Brexit-Angst und Corona-Panik – ein giftiger Cocktail
Die EU-Kommission hat die Corona-bedingten pauschalen Reiseverbote nach Großbritannien kritisiert. Doch gleichzeitig schürt Brüssel die Angst vor einem harten Brexit. Das verheißt nichts Gutes.
Es sah aus wie eine Strafaktion, was sich in den letzten Tagen an den Grenzen zwischen Großbritannien und der EU abgespielt hat. Flug-, Bahn- und Fährverbindungen waren unterbrochen, hunderte von Lastwagen standen im Dauerstau und kamen nicht weiter. An deutschen Flughäfen gab es sogar eine Art „Triage“: Britische Passagiere wurden ausgesondert und mußten sich speziellen Tests unterziehen.
Offiziell ging es bei alldem um den Schutz vor einer neuartigen, womöglich gefährlichen Variante des Coronavirus.
Doch unterschwellig war die kontinentale Inselsperre mit einer politischen Botschaft verbunden: So wird es Euch ergehen, wenn Premier Boris Johnson nicht bald in ein Handelsabkommen einwilligt, schienen die Europäer zu sagen.
Hütet Euch vor einem „No Deal“, beware of Brexit!
Doch nun soll alles nicht so gemeint gewesen sein. Die EU-Kommission hat sich sogar von den eilig verhängten Grenzschließungen distanziert.
Ein „Blanko-Reisebann“ sei keine angemessene Antwort auf die neue Gefahr, erklärte Justizkommissar Didier Reynders. Briten und Kontinentaleuropäer dürften nicht pauschal davon abgehalten werden, zu Weihnachten nach Hause zu reisen.
Zuvor hatten sich die 27 EU-Staaten nicht auf ein gemeinsames Vorgehen einigen können. Die Niederlande waren vorgeprescht, und dem deutschen EU-Vorsitz ist es danach nicht gelungen, alle Mitglieder auf eine Linie zu bringen.
Das Hin und Her verheisst nichts Gutes für die nächsten Tage und Wochen – weder für die Briten, noch für die EU-Bürger und ihren Schutz vor der neuen Virus-Variante.
Die Briten müssen nun fürchten, dass es auch ohne einen harten Brexit jederzeit zu Reisesperren und Versorgungsengpässen kommen könnte. Denn längst nicht alle halten sich an die Empfehlung aus Brüssel.
Und die EU-Bürger? Sie müssen erkennen, dass es mit der versprochenen gemeinsamen Corona-Politik nicht weit her ist. Es braucht nur eine angeblich gefährliche COVID-Variante – und schon ist das Chaos perfekt.
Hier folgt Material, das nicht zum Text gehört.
  L-Rhamnulose <=> L-Rhamnulose 1-phosphate. ATP + L-Rhamnulose <=> ADP + L-Rhamnulose 1-phosphate (R03014, EC 2.7.1.5). Catalysed by rhamnulokinase: VV02_00535.
  2,4-Diketo-3-deoxy-L-fuconate <=> (S)-Lactate. 2,4-Diketo-3-deoxy-L-fuconate + H2O <=> (S)-Lactate + Pyruvate (R10691, EC 3.7.1.26). Catalysed by 2,4-didehydro-3-deoxy-L-rhamnonate hydrolase: VV02_06935.
  Deoxycytidine <=> Deoxyuridine. Deoxycytidine + H2O <=> Deoxyuridine + Ammonia (R02485, EC 3.5.4.5). Catalysed by cytidine deaminase: VV02_10085.
  Deoxyuridine <=> dUMP. ATP + Deoxyuridine <=> ADP + dUMP (R02099, EC 2.7.1.21). Catalysed by thymidine kinase: VV02_16465.
  Deoxyuridine <=> dUMP. dUMP + H2O <=> Deoxyuridine + Orthophosphate (R02102, EC 3.1.3.5). Catalysed by 5'-nucleotidase: VV02_07160; 5'-nucleotidase: VV02_09975; 5'-nucleotidase / UDP-sugar diphosphatase: VV02_25005.
  Deoxyuridine <=> Uracil. Deoxyuridine + Orthophosphate <=> Uracil + 2-Deoxy-D-ribose 1-phosphate (R02484, EC 2.4.2.4, 2.4.2.1). Catalysed by thymidine phosphorylase: VV02_10100; purine-nucleoside phosphorylase: VV02_10265.
  beta-D-Fructose 6-phosphate <=> alpha-D-Glucose 6-phosphate. alpha-D-Glucose 6-phosphate <=> beta-D-Fructose 6-phosphate (R02740, EC 5.3.1.9). Catalysed by glucose-6-phosphate isomerase: VV02_14590; glucose/mannose-6-phosphate isomerase: VV02_10740.
  2-Deoxy-D-ribose 5-phosphate <=> D-Glyceraldehyde 3-phosphate. 2-Deoxy-D-ribose 5-phosphate <=> D-Glyceraldehyde 3-phosphate + Acetaldehyde (R01066, EC 4.1.2.4). Catalysed by deoxyribose-phosphate aldolase: VV02_10175.
  2-Deoxy-D-ribose 5-phosphate <=> Deoxyribose. 2-Deoxy-D-ribose 5-phosphate + ADP <=> Deoxyribose + ATP (R02750, EC 2.7.1.15). Catalysed by ribokinase: VV02_11405.
  3-Oxoacyl-[acyl-carrier protein] <=> (3R)-3-Hydroxyacyl-[acyl-carrier protein]. (3R)-3-Hydroxyacyl-[acyl-carrier protein] + NADP+ <=> 3-Oxoacyl-[acyl-carrier protein] + NADPH + H+ (R02767, EC 1.1.1.100). Catalysed by 3-oxoacyl-[acyl-carrier protein] reductase: VV02_10610, VV02_14750, fabG, VV02_21760.
  UDP-N-acetylmuramoyl-L-alanine <=> UDP-N-acetylmuramoyl-L-alanyl-D-glutamate. ATP + UDP-N-acetylmuramoyl-L-alanine + D-Glutamate <=> ADP + Orthophosphate + UDP-N-acetylmuramoyl-L-alanyl-D-glutamate (R02783, EC 6.3.2.9). Catalysed by UDP-N-acetylmuramoylalanine--D-glutamate ligase: murD (VV02_17385).
  UDP-N-acetylmuramoyl-L-alanyl-gamma-D-glutamyl-L-lysine <=> UDPMurNAc(oyl-L-Ala-D-gamma-Glu-L-Lys-D-Ala-D-Ala). ATP + UDP-N-acetylmuramoyl-L-alanyl-gamma-D-glutamyl-L-lysine + D-Alanyl-D-alanine <=> ADP + Orthophosphate + UDPMurNAc(oyl-L-Ala-D-gamma-Glu-L-Lys-D-Ala-D-Ala) (R04573, EC 6.3.2.10). Catalysed by UDP-N-acetylmuramoyl-tripeptide--D-alanyl-D-alanine ligase: VV02_17395.
  UDPMurNAc(oyl-L-Ala-D-gamma-Glu-L-Lys-D-Ala-D-Ala) <=> MurAc(oyl-L-Ala-D-gamma-Glu-L-Lys-D-Ala-D-Ala)-diphospho-undecaprenol. UDPMurNAc(oyl-L-Ala-D-gamma-Glu-L-Lys-D-Ala-D-Ala) + di-trans,poly-cis-Undecaprenyl phosphate <=> UMP + MurAc(oyl-L-Ala-D-gamma-Glu-L-Lys-D-Ala-D-Ala)-diphospho-undecaprenol (R05629, EC 2.7.8.13). Catalysed by phospho-N-acetylmuramoyl-pentapeptide-transferase: VV02_17390, VV02_21220.
  MurAc(oyl-L-Ala-D-gamma-Glu-L-Lys-D-Ala-D-Ala)-diphospho-undecaprenol <=> Undecaprenyl-diphospho-N-acetylmuramoyl-(N-acetylglucosamine)-L-alanyl-gamma-D-glutamyl-L-lysyl-D-alanyl-D-alanine. MurAc(oyl-L-Ala-D-gamma-Glu-L-Lys-D-Ala-D-Ala)-diphospho-undecaprenol + UDP-N-acetyl-alpha-D-glucosamine <=> Undecaprenyl-diphospho-N-acetylmuramoyl-(N-acetylglucosamine)-L-alanyl-gamma-D-glutamyl-L-lysyl-D-alanyl-D-alanine + UDP (R05662, EC 2.4.1.227). Catalysed by UDP-N-acetylglucosamine--N-acetylmuramyl-(pentapeptide) pyrophosphoryl-undecaprenol N-acetylglucosamine transferase: VV02_17375.
  XTP <=> Xanthosine 5'-phosphate. XTP + H2O <=> Xanthosine 5'-phosphate + Diphosphate (R02720, EC 3.6.1.66). Catalysed by XTP/dITP diphosphohydrolase: VV02_18845.
  5-Hydroxyindoleacetaldehyde <=> Serotonin. Serotonin + H2O + Oxygen <=> 5-Hydroxyindoleacetaldehyde + Ammonia + Hydrogen peroxide (R02908, EC 1.4.3.4). Catalysed by monoamine oxidase: VV02_18590.
  Pantetheine <=> Pantetheine 4'-phosphate. ATP + Pantetheine <=> ADP + Pantetheine 4'-phosphate (R02971, EC 2.7.1.33). Catalysed by type I pantothenate kinase: VV02_09325.
  UDP-N-acetylmuramoyl-L-alanine <=> UDP-N-acetylmuramate. ATP + UDP-N-acetylmuramate + L-Alanine <=> ADP + Orthophosphate + UDP-N-acetylmuramoyl-L-alanine (R03193, EC 6.3.2.8). Catalysed by UDP-N-acetylmuramate--alanine ligase: VV02_17370.
  O-Acetyl-L-homoserine <=> L-Cystathionine. O-Acetyl-L-homoserine + L-Cysteine <=> L-Cystathionine + Acetate (R03217, EC 2.5.1.48). Catalysed by cystathionine gamma-synthase: VV02_09115, VV02_11550.
  4-Trimethylammoniobutanal <=> 4-Trimethylammoniobutanoate. 4-Trimethylammoniobutanal + NAD+ + H2O <=> 4-Trimethylammoniobutanoate + NADH + H+ (R03283, EC 1.2.1.3). Catalysed by aldehyde dehydrogenase (NAD+): VV02_05065, VV02_10170.
  4-Trimethylammoniobutanoate <=> Carnitine. 4-Trimethylammoniobutanoate + 2-Oxoglutarate + Oxygen <=> Carnitine + Succinate + CO2 (R02397, EC 1.14.11.1). Catalysed by gamma-butyrobetaine dioxygenase: VV02_08475.
  3-Hydroxyphenylacetate <=> 3,4-Dihydroxyphenylacetate. 3-Hydroxyphenylacetate + Oxygen + NADH + H+ <=> 3,4-Dihydroxyphenylacetate + NAD+ + H2O (R03299, EC 1.14.14.9). Catalysed by 4-hydroxyphenylacetate 3-monooxygenase: VV02_01280, VV02_15335.
  2',3'-Cyclic AMP <=> 3'-AMP. 2',3'-Cyclic AMP + H2O <=> 3'-AMP (R03537, EC 3.1.4.16). Catalysed by 2',3'-cyclic-nucleotide 2'-phosphodiesterase / 3'-nucleotidase: VV02_11400.
  3'-AMP <=> Adenosine. 3'-AMP + H2O <=> Adenosine + Orthophosphate (R01562, EC 3.1.3.6). Catalysed by 2',3'-cyclic-nucleotide 2'-phosphodiesterase / 3'-nucleotidase: VV02_11400.
  2',3'-Cyclic UMP <=> 3'-UMP. 2',3'-Cyclic UMP + H2O <=> 3'-UMP (R03538, EC 3.1.4.16). Catalysed by 2',3'-cyclic-nucleotide 2'-phosphodiesterase / 3'-nucleotidase: VV02_11400.
  3'-UMP <=> Uridine. 3'-UMP + H2O <=> Uridine + Orthophosphate (R01877, EC 3.1.3.6). Catalysed by 2',3'-cyclic-nucleotide 2'-phosphodiesterase / 3'-nucleotidase: VV02_11400.
  Carbamate <=> Carbamoyl phosphate. ATP + Carbamate <=> ADP + Carbamoyl phosphate (R01395, EC 6.3.5.5). Catalysed by carbamoyl-phosphate synthase large subunit: carB; carbamoyl-phosphate synthase small subunit: VV02_14005.
  D-Allose 6-phosphate <=> D-Allulose 6-phosphate (R09030, EC 5.3.1.6). Catalysed by ribose 5-phosphate isomerase B: VV02_18580.
  L-Selenocysteine <=> L-Alanine + Hydrogen selenide. L-Selenocysteine + Reduced acceptor <=> Hydrogen selenide + L-Alanine + Acceptor (R03599, EC 4.4.1.16). Catalysed by cysteine desulfurase / selenocysteine lyase: VV02_14660.
  2-Dehydro-3-deoxy-L-fuconate <=> L-Fuconate. L-Fuconate <=> 2-Dehydro-3-deoxy-L-fuconate + H2O (R03688, EC 4.2.1.68). Catalysed by L-fuconate dehydratase: VV02_06930.
  Aminoacetone <=> Methylglyoxal. Aminoacetone + H2O + Oxygen <=> Methylglyoxal + Ammonia + Hydrogen peroxide (R02529, EC 1.4.3.4). Catalysed by monoamine oxidase: VV02_18590.
  Phylloquinone <=> Phylloquinol. Phylloquinone + NADH + H+ <=> Phylloquinol + NAD+ (R03816, EC 1.6.5.2). Catalysed by NAD(P)H dehydrogenase (quinone): VV02_03355; NAD(P)H dehydrogenase (quinone): VV02_04525.
  Glutaminyl-tRNA <=> L-Glutamyl-tRNA(Gln). Glutaminyl-tRNA + L-Glutamate + Orthophosphate + ADP <=> L-Glutamyl-tRNA(Gln) + L-Glutamine + ATP + H2O (R03905, EC 6.3.5.7). Catalysed by aspartyl-tRNA(Asn)/glutamyl-tRNA(Gln) amidotransferase subunit A: VV02_11315, VV02_19015, VV02_25000; aspartyl-tRNA(Asn)/glutamyl-tRNA(Gln) amidotransferase subunit B: VV02_19010; aspartyl-tRNA(Asn)/glutamyl-tRNA(Gln) amidotransferase subunit C: VV02_19020.
  2',3'-Cyclic CMP <=> 3'-CMP. 2',3'-Cyclic CMP + H2O <=> 3'-CMP (R03929, EC 3.1.4.16). Catalysed by 2',3'-cyclic-nucleotide 2'-phosphodiesterase / 3'-nucleotidase: VV02_11400.
  3'-CMP <=> Cytidine. 3'-CMP + H2O <=> Cytidine + Orthophosphate (R02370, EC 3.1.3.6). Catalysed by 2',3'-cyclic-nucleotide 2'-phosphodiesterase / 3'-nucleotidase: VV02_11400.
  3-Hydroxyisovaleryl-CoA <=> 3-Methylcrotonyl-CoA. 3-Hydroxyisovaleryl-CoA <=> 3-Methylcrotonyl-CoA + H2O (R04137, EC 4.2.1.17). Catalysed by enoyl-CoA hydratase: VV02_19145; 3-hydroxyacyl-CoA dehydrogenase / enoyl-CoA hydratase / 3-hydroxybutyryl-CoA epimerase: VV02_00105.
  Globoside <=> alpha-D-Galactosyl-(1->4)-beta-D-galactosyl-(1->4)-beta-D-glucosyl-(1<->1)-ceramide. alpha-D-Galactosyl-(1->4)-beta-D-galactosyl-(1->4)-beta-D-glucosyl-(1<->1)-ceramide + N-Acetyl-D-galactosamine <=> Globoside + H2O (R04184, EC 3.2.1.52). Catalysed by hexosaminidase: VV02_05350, VV02_16605, VV02_16670, VV02_19080.
  alpha-D-Galactosyl-(1->4)-beta-D-galactosyl-(1->4)-beta-D-glucosyl-(1<->1)-ceramide <=> Lactosylceramide. alpha-D-Galactosyl-(1->4)-beta-D-galactosyl-(1->4)-beta-D-glucosyl-(1<->1)-ceramide + H2O <=> D-Galactose + Lactosylceramide (R03618, EC 3.2.1.22). Catalysed by alpha-galactosidase: VV02_12205, VV02_19070, VV02_25770.
  (2S,3S)-3-Hydroxy-2-methylbutanoyl-CoA <=> 2-Methylacetoacetyl-CoA. (2S,3S)-3-Hydroxy-2-methylbutanoyl-CoA + NAD+ <=> 2-Methylacetoacetyl-CoA + NADH + H+ (R04203, EC 1.1.1.35). Catalysed by 3-hydroxyacyl-CoA dehydrogenase / enoyl-CoA hydratase / 3-hydroxybutyryl-CoA epimerase: VV02_00105.
  (2S,3S)-3-Hydroxy-2-methylbutanoyl-CoA <=> 2-Methylbut-2-enoyl-CoA. (2S,3S)-3-Hydroxy-2-methylbutanoyl-CoA <=> 2-Methylbut-2-enoyl-CoA + H2O (R04204, EC 4.2.1.17). Catalysed by enoyl-CoA hydratase: VV02_19145; 3-hydroxyacyl-CoA dehydrogenase / enoyl-CoA hydratase / 3-hydroxybutyryl-CoA epimerase: VV02_00105.
  2-Methylbut-2-enoyl-CoA <=> (S)-2-Methylbutanoyl-CoA. (S)-2-Methylbutanoyl-CoA + Acceptor <=> 2-Methylbut-2-enoyl-CoA + Reduced acceptor (R03172, EC 1.3.8.5, 1.3.8.7). Catalysed by acyl-CoA dehydrogenase: VV02_12750, VV02_17605, VV02_22045; short-chain 2-methylacyl-CoA dehydrogenase: VV02_10345.
  O-1-Alk-1-enyl-2-acyl-sn-glycero-3-phosphoethanolamine <=> 1-Alkenyl-2-acylglycerol. O-1-Alk-1-enyl-2-acyl-sn-glycero-3-phosphoethanolamine + H2O <=> 1-Alkenyl-2-acylglycerol + Ethanolamine phosphate (R07381, EC 3.1.4.3). Catalysed by phospholipase C: VV02_03990.
  N-Acetyl-D-galactosaminyl-(N-acetylneuraminyl)-D-galactosyl-D-glucosylceramide <=> GM3. N-Acetyl-D-galactosaminyl-(N-acetylneuraminyl)-D-galactosyl-D-glucosylceramide + H2O <=> GM3 + N-Acetyl-D-galactosamine (R04586, EC 3.2.1.52). Catalysed by hexosaminidase: VV02_05350, VV02_16605, VV02_16670, VV02_19080.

Neun Monate nach Beginn der Pandemie macht immer noch jeder, was er will. Weder die Kommission in Brüssel noch der Ratsvorsitz in Berlin haben daran etwas geändert.
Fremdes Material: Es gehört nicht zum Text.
lane122s000600_bin.4.o (franciscozorrilla/soil_auxo): Amino acids and related molecules
Organism: an organism or community that the file does not name
10 reactions and 4 genes.
The model file names no subsystems; reactions are grouped by the subsystem or pathway that their identifiers have in BiGG, VMH, KEGG or MetaCyc.

reaction | equation | compartment | EC | gene rule | PMID
Arginase | L-Arginine + H2O → L Ornithine + Urea | cytosol | 3.5.3.1 | k141_433759_flag_0_multi_4_9743_len_16150_1 | -
Ornithine transacetylase | N2-Acetyl-L-ornithine + L-Glutamate ⇌ N-Acetyl-L-glutamate + L Ornithine | cytosol | 2.3.1.35 | - | -
Dihydroxy acid dehydratase  2 3 dihydroxy 3 methylpentanoate | (R)-2,3-Dihydroxy-3-methylpentanoate → R 2 Oxo 3 methylpentanoate + H2O | cytosol | - | - | -
Isoleucine dehydrogenase | H2O + L-Isoleucine + NAD+ ⇌ R 2 Oxo 3 methylpentanoate + H+ + NADH + Ammonium | cytosol | 1.4.1.20, 1.4.1.9 | k141_151698_flag_1_multi_4_0000_len_2151_2 | -
3 hydroxyisobutyryl CoA hydrolase | H2O + S 3 Hydroxyisobutyryl CoA C25H38N7O18P3S → 3-Hydroxy-2-methylpropanoate + CoA + 2 H+ | cytosol | 3.1.2.4 | - | -
Histidinol phosphate transaminase | L-Glutamate + 3-(Imidazol-4-yl)-2-oxopropyl phosphate ⇌ 2-Oxoglutarate + L-Histidinol phosphate | cytosol | 2.6.1.9 | k141_520041_flag_1_multi_3_0000_len_5038_4 | -
Methylmalonate semialdehyde dehydrogenase  acylating | CoA + S Methylmalonate semialdehyde + NAD+ → CO2 + NADH + Propanoyl-CoA | cytosol | - | - | -
Sulfinoalanine decarboxylase | L-Cysteate + H+ → CO2 + Taurine | cytosol | 4.1.1.15, 4.1.1.29 | - | -
L methionine S oxide reductase  trdrd | L Methionine S oxide + Reduced thioredoxin → H2O + L-Methionine + Oxidized thioredoxin | cytosol | 1.8.4.13, 1.8.4.14 | k141_32064_flag_1_multi_4_9424_len_10795_8 | -
L methionine S oxide reductase  H2O2 | Hydrogen peroxide + L-Methionine → H2O + L Methionine S oxide | cytosol | - | k141_32064_flag_1_multi_4_9424_len_10795_8 | -

Genes: k141_433759_flag_0_multi_4_9743_len_16150_1, k141_520041_flag_1_multi_3_0000_len_5038_4, k141_151698_flag_1_multi_4_0000_len_2151_2, k141_32064_flag_1_multi_4_9424_len_10795_8
Tyrosine metabolism in an organism or community that the file does not name
Subsystem of SRR9205619.asm1 (Gibbons-Lab/2021_microbiome_course_data), a genome-scale metabolic model of an organism or community that the file does not name. It holds 5 reactions and 2 genes.
The model file names no subsystems; reactions are grouped by the subsystem or pathway that their identifiers have in BiGG, VMH, KEGG or MetaCyc.

1. Homogentisateoxygen 1 2 oxidoreductase  decyclizing, EC 1.13.11.5
   Homogentisate + O2 => 4 Maleylacetoacetate + H+  (cytosol)

2. Maleylacetoacetate isomerase, EC 5.2.1.2
   4 Maleylacetoacetate => 4 Fumarylacetoacetate  (cytosol)
   Genes: k141_605_1

3. Fumarylacetoacetase, EC 3.7.1.2
   4 Fumarylacetoacetate + H2O => Acetoacetate + Fumarate + H+  (cytosol)

4. 2-hydroxyhepta-2,4-diene-1,7-dioate isomerase
   2-Hydroxyhepta-2-4-dienedioate <=> 2-Oxohept-3-ene-1,7-dioate  (cytosol)
   Genes: k141_1491_2

5. 2-oxo-hept-3-ene-1,7-dioate hydratase, EC 4.2.1.-
   2-Oxohept-3-ene-1,7-dioate + H2O => 2,4-Dihydroxyhept-2-enedioate  (cytosol)

Genes: k141_1491_2, k141_605_1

Die deutsche „Corona-Präsidentschaft“ endet im Chaos, Besserung ist nicht in Sicht. Denn wir haben es hier mit einem giftigen Cocktail zu tun…
Siehe auch “Coronakrise: EUropa schottet sich wieder ab”
P.S. Nun hat Frankreich die Fährverbindungen zu UK wieder aufgenommen, doch Dänemark hält am Flugverbot fest. Das zeigt, dass sich Brüssel (immer noch) nicht durchsetzen kann…
European
23. Dezember 2020 @ 19:21
Mitte November sind wir aus Dänemark nach UK zurückgekehrt. Ohne den schriftlichen Nachweis unseres Settled-Status hätte man uns gar nicht erst hier reingelassen. Vorsorglich hatten wir am Tag der Ausreise einen Test in Dänemark machen lassen und konnten sogar eine schriftliche Bestätigung eines dänischen Arztes vorlegen, die belegte, dass wir Covid-frei sind.
Wir mussten trotzdem für 2 Wochen in Quarantäne.
Von daher läuft das in Frankreich noch großzügig ab. Würden sie so reagieren wie die Briten, dürften die Trucker noch für 2 Wochen in self-isolation gehen.
All diese Lügen der Brexiters fallen dem Land jetzt auf die Füße und treffen, wie so oft, die Falschen. Derweil steigen die Zustimmungsraten für Indyref2.
Man darf gespannt sein.
Ich wünsche Ihnen ein frohes Weihnachtsfest und einen guten Rutsch ins neue Jahr. Passen Sie auf sich auf und bleiben Sie gesund.
Ihren neuen Artikel auf Makroskop habe ich übrigens sehr gern gelesen. Auf den Punkt getroffen! 🙂
ebo
23. Dezember 2020 @ 22:23
Vielen Dank, ich wünsche auch eine frohes – und vor allem gesundes – Fest!